Though only a Grand Chevalier and not yet a Meister sword-saint, he was a knight of outstanding potential, called a genius of the sword even in his late twenties.
Yet despite qualifications that placed him among the most likely candidates to become the next Meister, his greatest flaw—for a swordsman—was an excessively timid and cautious personality.
“Count Apeldio. Idle thoughts breed hesitation, hesitation shakes a knight’s blade, and a shaking blade harbors weakness. Do you intend to disgrace His late Majesty by having appointed a knight with weakness in his blade as commander of an imperial knight order?”
“C-Count Landerck…”
Count Steiner Landerck conveyed heavy sincerity to the talented young knight from a prestigious house who had reached Grand Chevalier at a young age.
“Fear not your enemies, Count Apeldio. We have sworn loyalty to the Felberg Empire and the imperial house—we must hold our ground firmly no matter the circumstances.”
At his counsel, Count Apeldio merely nodded silently in place of a reply.
Kain strode boldly toward the center of the grand plaza, filled with at least tens of thousands of people.
Receiving the desperate, hopeful gazes of countless imperial citizens, Kain walked with majestic confidence.
Once infamous as a wastrel, now the last hope of a crumbling Empire, Kain showed no sign of being daunted despite the attention of tens of thousands—he walked with overflowing confidence.
“Your Highness. This pace is appropriate. Maintaining this speed would be best.”
At Baron Heinrich Denver’s voice from his left, Kain answered with a small nod.
Behind Kain as he walked toward the center followed his personal escort and the loyalist imperial nobles, matching his pace.
“No abnormalities so far.”
While walking behind Kain, Baron Heinrich Denver kept watch on the signalers placed throughout the grand plaza.
If trouble arose, signalers in the relevant sector would raise a red flag, or mages from the imperial knight orders would fire a red signal into the sky.
Upon seeing a red flag or red signal, not only the grand plaza but every loyalist force in the inner and outer citadels and across the entire capital Granada would act simultaneously according to the pre-arranged operation plan.

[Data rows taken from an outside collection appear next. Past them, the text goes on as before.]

Naphthalene degradation in Apilactobacillus kunkeei
Subsystem of Lactobacillus kunkeei strain LAnu (Tjmoutinho/Lactobacillus), a genome-scale metabolic model of Apilactobacillus kunkeei. It holds 7 reactions and 4 genes.
The model file names no subsystems; reactions are grouped by the subsystem or pathway that their identifiers have in BiGG, VMH, KEGG or MetaCyc.

reaction | equation | compartment | EC | gene rule | PMID
rxn04723_c: rxn04723 | H2O + NAD + 3-Methylsalicylaldehyde <=> NADH + 2 H+ + 3-Methylsalicylate | cytosol | 1.2.1.- | 148814_._15_._peg_._1107 | -
rxn04736_c: (2-naphthyl)methanol:NAD+ oxidoreductase | NAD + (2-Naphthyl)methanol <=> NADH + H+ + 2-Naphthaldehyde | cytosol | 1.1.1.1 | 148814_._15_._peg_._1050 or 148814_._15_._peg_._1346 or 148814_._15_._peg_._178 | -
rxn04737_c: rxn04737 | H2O + NAD + 2-Naphthaldehyde <=> NADH + 2 H+ + 2-Naphthoic acid | cytosol | 1.2.1.- | 148814_._15_._peg_._1107 | -
rxn02107_c: salicylaldehyde:NAD+ oxidoreductase | H2O + NAD + Salicylaldehyde <=> NADH + 2 H+ + SALC | cytosol | 1.2.1.-, 1.2.1.65 | 148814_._15_._peg_._1107 | -
rxn04726_c: 1-hydroxymethylnaphthalene:NAD+ oxidoreductase | NAD + 1-Naphthalenemethanol <=> NADH + H+ + 1-Naphthaldehyde | cytosol | 1.1.1.1 | 148814_._15_._peg_._1050 or 148814_._15_._peg_._1346 or 148814_._15_._peg_._178 | -
rxn04727_c: rxn04727 | H2O + NAD + 1-Naphthaldehyde <=> NADH + 2 H+ + 1-Naphthoic acid | cytosol | 1.2.1.- | 148814_._15_._peg_._1107 | -
rxn04744_c: rxn04744 | H2O + NAD + 4-Hydroxymethylsalicylaldehyde <=> NADH + 2 H+ + 4-Hydroxymethylsalicylate | cytosol | 1.2.1.- | 148814_._15_._peg_._1107 | -

Genes: 148814_._15_._peg_._1107, 148814_._15_._peg_._1050, 148814_._15_._peg_._1346, 148814_._15_._peg_._178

The Imperial Guard and knight orders stationed in the inner citadel and palace, as well as the capital garrison, would mobilize immediately.
Until special orders were given, the four Capital Legions under the Imperial Central Army would seal the capital Granada and deny all external entry.
“You must now ascend the throne.”
While Kain finished reading the prepared speech and the crowd in the grand plaza erupted in thunderous applause, Aaron Valerian—the knight of the Emperor’s Cult—approached and whispered.